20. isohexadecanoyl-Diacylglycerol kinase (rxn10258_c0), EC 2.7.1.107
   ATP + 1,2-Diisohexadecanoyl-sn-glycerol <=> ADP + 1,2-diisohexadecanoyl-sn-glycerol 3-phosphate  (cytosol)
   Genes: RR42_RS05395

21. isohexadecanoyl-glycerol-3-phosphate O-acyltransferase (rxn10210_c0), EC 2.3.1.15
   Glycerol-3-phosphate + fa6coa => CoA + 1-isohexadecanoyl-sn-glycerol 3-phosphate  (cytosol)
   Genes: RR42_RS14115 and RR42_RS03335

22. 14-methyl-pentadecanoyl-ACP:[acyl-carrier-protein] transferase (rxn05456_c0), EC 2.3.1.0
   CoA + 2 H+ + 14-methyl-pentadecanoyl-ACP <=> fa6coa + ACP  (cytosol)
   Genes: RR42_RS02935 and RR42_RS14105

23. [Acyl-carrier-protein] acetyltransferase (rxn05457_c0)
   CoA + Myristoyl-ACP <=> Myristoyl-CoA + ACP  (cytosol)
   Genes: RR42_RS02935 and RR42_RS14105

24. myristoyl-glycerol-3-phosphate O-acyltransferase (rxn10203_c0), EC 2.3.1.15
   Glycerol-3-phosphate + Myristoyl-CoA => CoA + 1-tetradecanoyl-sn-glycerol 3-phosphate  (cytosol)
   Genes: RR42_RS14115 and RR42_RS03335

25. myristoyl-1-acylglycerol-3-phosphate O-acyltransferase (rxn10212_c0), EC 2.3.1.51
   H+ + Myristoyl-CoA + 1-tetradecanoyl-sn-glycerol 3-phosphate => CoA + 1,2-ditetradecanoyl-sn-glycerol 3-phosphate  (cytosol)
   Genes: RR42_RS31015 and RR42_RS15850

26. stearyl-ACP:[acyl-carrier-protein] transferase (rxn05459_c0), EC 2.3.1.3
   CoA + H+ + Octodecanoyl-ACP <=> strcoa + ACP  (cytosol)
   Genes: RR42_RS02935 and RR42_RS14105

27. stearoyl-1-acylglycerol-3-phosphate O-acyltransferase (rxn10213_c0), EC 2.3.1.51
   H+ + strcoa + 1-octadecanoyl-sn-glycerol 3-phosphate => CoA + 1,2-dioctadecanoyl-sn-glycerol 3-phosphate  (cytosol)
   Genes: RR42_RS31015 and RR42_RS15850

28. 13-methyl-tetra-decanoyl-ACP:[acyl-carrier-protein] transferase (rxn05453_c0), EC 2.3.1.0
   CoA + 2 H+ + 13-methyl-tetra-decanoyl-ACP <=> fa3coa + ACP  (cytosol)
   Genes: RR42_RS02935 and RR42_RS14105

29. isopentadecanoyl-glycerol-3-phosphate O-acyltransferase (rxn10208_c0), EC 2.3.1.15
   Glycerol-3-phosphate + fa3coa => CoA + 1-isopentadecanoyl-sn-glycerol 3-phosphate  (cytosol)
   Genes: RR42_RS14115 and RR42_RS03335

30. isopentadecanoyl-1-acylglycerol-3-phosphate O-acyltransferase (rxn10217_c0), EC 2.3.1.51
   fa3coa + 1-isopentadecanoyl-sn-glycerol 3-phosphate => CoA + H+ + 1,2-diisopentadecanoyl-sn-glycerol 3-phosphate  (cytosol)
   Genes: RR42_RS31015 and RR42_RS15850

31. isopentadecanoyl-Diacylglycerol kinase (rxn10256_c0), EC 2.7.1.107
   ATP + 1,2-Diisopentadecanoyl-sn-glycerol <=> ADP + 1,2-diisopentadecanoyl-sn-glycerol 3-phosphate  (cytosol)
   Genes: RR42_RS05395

...

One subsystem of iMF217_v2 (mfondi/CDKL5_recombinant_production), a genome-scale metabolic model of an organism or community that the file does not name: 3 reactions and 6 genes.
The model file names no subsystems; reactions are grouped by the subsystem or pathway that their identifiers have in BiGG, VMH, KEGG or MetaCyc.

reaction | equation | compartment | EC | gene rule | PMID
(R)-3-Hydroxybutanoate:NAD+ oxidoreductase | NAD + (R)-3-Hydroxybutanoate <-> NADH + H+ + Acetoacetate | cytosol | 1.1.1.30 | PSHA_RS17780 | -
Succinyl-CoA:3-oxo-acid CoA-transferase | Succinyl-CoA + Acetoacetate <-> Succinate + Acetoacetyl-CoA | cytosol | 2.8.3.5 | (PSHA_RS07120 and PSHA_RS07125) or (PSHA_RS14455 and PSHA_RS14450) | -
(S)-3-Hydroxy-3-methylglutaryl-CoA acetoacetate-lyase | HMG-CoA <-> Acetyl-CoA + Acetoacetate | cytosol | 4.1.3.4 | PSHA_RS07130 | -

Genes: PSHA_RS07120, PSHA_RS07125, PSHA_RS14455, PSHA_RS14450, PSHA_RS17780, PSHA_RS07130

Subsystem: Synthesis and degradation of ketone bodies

[Instructions to follow]
Restate word for word only the lines above from the line containing "Glycerol-3-phosphate + fa6coa" to the line containing "CoA + 2 H+ + 14-methyl-pentadecanoyl-ACP", both of them included.

[Written response]
   Glycerol-3-phosphate + fa6coa => CoA + 1-isohexadecanoyl-sn-glycerol 3-phosphate  (cytosol)
   Genes: RR42_RS14115 and RR42_RS03335

22. 14-methyl-pentadecanoyl-ACP:[acyl-carrier-protein] transferase (rxn05456_c0), EC 2.3.1.0
   CoA + 2 H+ + 14-methyl-pentadecanoyl-ACP <=> fa6coa + ACP  (cytosol)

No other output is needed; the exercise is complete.